TASK BRIEF: Set out exactly every line of the entries below, starting at the line that holds "SETD1A, SETMAR, VDAC1" and stopping after the line that holds "Caption: a PPI-MPER".

RECORD SET Start Marker

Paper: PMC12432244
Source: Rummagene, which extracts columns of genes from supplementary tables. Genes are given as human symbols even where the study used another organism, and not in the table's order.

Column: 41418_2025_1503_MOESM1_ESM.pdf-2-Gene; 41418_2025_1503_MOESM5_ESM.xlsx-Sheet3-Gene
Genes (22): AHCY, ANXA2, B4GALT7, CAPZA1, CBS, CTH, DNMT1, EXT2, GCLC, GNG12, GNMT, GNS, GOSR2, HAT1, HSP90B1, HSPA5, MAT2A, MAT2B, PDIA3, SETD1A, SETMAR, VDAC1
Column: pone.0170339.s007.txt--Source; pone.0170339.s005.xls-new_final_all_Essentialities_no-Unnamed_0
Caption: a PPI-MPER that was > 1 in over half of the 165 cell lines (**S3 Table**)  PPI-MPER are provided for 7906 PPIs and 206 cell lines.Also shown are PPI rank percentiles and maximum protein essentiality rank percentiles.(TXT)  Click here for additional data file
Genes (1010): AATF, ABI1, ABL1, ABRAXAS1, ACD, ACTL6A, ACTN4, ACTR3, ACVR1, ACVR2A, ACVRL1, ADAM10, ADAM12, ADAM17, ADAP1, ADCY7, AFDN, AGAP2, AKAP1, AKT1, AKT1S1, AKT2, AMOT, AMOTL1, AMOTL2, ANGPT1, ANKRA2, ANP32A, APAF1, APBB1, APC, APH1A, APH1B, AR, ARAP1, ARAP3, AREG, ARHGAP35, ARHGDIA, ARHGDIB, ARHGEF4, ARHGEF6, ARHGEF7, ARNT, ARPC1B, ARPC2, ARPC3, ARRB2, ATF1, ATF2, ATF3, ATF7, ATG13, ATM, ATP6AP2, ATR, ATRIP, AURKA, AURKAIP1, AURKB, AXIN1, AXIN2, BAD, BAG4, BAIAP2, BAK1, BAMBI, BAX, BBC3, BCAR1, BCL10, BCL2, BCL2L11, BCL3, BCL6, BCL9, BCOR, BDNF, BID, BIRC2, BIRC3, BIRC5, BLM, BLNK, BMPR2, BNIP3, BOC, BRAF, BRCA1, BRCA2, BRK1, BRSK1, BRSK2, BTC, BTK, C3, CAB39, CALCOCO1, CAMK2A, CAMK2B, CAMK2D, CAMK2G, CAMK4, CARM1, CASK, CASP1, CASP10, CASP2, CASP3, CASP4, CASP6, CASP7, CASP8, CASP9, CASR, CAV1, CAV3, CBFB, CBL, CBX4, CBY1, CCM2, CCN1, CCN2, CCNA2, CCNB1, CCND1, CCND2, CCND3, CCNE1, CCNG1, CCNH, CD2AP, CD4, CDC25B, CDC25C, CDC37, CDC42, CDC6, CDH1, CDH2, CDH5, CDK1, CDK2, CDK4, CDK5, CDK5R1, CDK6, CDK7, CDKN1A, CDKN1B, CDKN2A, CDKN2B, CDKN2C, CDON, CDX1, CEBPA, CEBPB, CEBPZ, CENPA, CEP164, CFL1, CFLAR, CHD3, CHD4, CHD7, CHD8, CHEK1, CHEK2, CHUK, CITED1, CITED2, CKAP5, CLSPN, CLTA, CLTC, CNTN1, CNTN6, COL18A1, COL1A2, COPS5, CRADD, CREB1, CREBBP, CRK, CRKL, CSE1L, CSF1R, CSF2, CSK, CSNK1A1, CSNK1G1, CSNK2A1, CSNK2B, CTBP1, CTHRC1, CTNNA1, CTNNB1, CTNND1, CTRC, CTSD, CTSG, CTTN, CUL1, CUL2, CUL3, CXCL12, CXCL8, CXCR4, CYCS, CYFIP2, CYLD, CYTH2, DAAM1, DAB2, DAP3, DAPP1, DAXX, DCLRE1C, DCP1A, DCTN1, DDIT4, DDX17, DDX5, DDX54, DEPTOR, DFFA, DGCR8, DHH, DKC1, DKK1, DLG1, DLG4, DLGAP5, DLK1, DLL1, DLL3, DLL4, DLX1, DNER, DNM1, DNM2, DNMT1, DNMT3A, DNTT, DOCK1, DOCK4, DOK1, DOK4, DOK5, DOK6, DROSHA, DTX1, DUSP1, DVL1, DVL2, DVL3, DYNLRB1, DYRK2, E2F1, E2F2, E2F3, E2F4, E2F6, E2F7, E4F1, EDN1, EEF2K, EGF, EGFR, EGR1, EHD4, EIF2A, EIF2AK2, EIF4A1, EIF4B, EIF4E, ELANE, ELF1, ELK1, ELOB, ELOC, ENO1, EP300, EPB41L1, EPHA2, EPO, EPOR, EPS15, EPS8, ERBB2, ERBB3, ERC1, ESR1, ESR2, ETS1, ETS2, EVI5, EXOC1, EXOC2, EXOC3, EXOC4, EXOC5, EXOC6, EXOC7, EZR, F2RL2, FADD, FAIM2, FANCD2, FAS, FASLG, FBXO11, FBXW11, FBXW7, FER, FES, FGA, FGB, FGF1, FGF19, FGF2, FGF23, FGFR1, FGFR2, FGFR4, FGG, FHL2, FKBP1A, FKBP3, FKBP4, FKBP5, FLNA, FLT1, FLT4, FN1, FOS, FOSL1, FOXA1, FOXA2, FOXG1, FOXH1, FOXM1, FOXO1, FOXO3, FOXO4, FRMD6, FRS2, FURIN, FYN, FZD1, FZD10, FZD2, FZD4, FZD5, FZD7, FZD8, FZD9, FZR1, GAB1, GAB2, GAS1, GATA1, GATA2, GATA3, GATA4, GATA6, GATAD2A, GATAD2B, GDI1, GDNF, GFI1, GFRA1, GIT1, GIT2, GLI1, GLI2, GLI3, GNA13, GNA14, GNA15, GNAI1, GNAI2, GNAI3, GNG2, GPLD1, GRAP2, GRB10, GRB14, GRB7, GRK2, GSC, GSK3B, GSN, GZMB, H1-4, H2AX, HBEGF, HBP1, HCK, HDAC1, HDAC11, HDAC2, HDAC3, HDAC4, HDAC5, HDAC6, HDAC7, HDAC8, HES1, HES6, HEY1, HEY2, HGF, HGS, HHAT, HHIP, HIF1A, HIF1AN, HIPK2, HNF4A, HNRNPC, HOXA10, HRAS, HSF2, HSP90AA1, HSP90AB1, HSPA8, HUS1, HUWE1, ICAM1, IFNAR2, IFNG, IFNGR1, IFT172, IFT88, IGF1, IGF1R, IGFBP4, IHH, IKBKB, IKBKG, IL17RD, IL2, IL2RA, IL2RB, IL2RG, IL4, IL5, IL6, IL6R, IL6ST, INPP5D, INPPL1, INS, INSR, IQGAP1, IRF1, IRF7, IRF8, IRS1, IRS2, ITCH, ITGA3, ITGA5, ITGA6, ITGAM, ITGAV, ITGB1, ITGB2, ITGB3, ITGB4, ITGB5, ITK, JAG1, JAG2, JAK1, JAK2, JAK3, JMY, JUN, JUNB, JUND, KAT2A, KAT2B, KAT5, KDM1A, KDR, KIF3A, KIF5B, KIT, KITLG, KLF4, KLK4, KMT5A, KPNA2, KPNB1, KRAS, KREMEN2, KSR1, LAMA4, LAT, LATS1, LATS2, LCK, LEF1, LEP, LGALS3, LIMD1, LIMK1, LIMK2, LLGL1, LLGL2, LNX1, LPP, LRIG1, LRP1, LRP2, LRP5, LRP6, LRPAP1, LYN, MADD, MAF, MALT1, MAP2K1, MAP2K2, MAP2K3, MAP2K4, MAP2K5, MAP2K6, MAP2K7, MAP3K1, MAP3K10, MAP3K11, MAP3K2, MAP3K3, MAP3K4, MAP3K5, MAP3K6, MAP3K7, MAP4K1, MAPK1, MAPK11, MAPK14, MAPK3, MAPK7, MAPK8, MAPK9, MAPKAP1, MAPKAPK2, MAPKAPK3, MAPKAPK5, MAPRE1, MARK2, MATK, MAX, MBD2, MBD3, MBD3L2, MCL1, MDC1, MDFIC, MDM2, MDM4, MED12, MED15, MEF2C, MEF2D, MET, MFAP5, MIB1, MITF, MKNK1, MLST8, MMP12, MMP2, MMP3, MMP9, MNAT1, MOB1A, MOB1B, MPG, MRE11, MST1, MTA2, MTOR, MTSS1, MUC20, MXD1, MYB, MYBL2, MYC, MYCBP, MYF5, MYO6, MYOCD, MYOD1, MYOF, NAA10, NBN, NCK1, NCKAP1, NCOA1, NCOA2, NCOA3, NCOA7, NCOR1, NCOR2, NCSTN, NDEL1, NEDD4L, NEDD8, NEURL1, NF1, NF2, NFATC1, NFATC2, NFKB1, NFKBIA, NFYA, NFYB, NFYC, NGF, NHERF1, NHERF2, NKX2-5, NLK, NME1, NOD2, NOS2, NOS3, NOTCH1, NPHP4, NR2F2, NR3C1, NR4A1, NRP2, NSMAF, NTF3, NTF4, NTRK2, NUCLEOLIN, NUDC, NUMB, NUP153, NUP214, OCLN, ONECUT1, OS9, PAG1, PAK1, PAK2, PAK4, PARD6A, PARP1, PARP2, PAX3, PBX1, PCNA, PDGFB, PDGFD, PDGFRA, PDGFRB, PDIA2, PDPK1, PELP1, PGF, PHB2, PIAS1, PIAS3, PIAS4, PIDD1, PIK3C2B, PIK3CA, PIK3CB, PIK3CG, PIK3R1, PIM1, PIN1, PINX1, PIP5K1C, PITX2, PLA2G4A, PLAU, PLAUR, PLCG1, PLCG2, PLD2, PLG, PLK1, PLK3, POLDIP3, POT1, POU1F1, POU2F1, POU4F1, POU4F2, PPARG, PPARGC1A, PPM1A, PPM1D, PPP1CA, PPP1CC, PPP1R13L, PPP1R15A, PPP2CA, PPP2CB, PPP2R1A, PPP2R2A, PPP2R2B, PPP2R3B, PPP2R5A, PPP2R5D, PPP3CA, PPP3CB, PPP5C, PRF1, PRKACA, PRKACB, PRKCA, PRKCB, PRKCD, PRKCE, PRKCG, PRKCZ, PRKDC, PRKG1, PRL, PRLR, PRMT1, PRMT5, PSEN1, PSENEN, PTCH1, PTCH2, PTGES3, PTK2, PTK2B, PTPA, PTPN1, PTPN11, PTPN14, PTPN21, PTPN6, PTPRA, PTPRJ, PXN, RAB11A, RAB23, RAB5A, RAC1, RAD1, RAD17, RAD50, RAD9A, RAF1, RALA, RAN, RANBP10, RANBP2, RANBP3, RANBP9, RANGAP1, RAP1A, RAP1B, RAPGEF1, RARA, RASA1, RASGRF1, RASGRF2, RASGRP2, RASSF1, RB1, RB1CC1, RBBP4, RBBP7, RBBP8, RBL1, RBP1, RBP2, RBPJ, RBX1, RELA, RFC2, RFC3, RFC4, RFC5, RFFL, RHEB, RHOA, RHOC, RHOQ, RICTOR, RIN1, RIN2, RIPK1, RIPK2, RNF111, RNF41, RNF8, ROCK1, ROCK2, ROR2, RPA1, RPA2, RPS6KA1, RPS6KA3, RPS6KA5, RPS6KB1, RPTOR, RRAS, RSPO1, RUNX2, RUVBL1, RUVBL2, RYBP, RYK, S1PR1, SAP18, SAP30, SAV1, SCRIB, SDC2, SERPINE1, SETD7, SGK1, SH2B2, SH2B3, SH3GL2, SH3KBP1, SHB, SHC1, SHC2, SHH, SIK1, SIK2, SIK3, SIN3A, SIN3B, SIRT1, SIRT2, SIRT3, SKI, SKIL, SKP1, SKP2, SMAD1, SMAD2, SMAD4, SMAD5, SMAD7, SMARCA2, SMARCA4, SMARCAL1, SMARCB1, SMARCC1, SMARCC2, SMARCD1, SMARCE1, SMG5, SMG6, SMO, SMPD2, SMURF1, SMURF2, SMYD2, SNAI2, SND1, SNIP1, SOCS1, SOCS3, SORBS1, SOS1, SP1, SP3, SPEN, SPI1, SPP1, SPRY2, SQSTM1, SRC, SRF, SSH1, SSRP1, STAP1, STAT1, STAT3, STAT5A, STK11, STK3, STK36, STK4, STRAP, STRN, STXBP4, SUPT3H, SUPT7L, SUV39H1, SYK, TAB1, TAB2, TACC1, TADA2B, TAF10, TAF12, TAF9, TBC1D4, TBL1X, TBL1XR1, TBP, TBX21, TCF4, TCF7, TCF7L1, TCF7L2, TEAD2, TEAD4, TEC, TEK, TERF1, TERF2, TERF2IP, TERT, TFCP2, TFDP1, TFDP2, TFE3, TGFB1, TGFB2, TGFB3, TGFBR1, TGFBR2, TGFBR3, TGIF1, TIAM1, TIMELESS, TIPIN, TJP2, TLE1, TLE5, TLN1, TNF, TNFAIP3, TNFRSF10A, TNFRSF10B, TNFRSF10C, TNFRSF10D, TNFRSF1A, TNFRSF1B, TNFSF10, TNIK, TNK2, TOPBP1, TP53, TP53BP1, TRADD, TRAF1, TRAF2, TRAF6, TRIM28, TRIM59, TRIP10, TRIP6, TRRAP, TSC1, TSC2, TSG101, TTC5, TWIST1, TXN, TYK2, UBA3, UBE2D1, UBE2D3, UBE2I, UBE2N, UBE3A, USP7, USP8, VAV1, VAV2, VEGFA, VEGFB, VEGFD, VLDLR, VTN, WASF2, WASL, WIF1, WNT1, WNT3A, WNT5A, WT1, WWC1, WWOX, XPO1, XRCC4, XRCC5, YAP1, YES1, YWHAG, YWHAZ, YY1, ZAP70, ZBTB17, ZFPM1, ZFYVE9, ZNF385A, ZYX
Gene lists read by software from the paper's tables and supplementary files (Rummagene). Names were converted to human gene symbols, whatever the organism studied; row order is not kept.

RECORD SET End Marker

RESPONSE AREA:
Genes (22): AHCY, ANXA2, B4GALT7, CAPZA1, CBS, CTH, DNMT1, EXT2, GCLC, GNG12, GNMT, GNS, GOSR2, HAT1, HSP90B1, HSPA5, MAT2A, MAT2B, PDIA3, SETD1A, SETMAR, VDAC1
Column: pone.0170339.s007.txt--Source; pone.0170339.s005.xls-new_final_all_Essentialities_no-Unnamed_0
Caption: a PPI-MPER that was > 1 in over half of the 165 cell lines (**S3 Table**)  PPI-MPER are provided for 7906 PPIs and 206 cell lines.Also shown are PPI rank percentiles and maximum protein essentiality rank percentiles.(TXT)  Click here for additional data file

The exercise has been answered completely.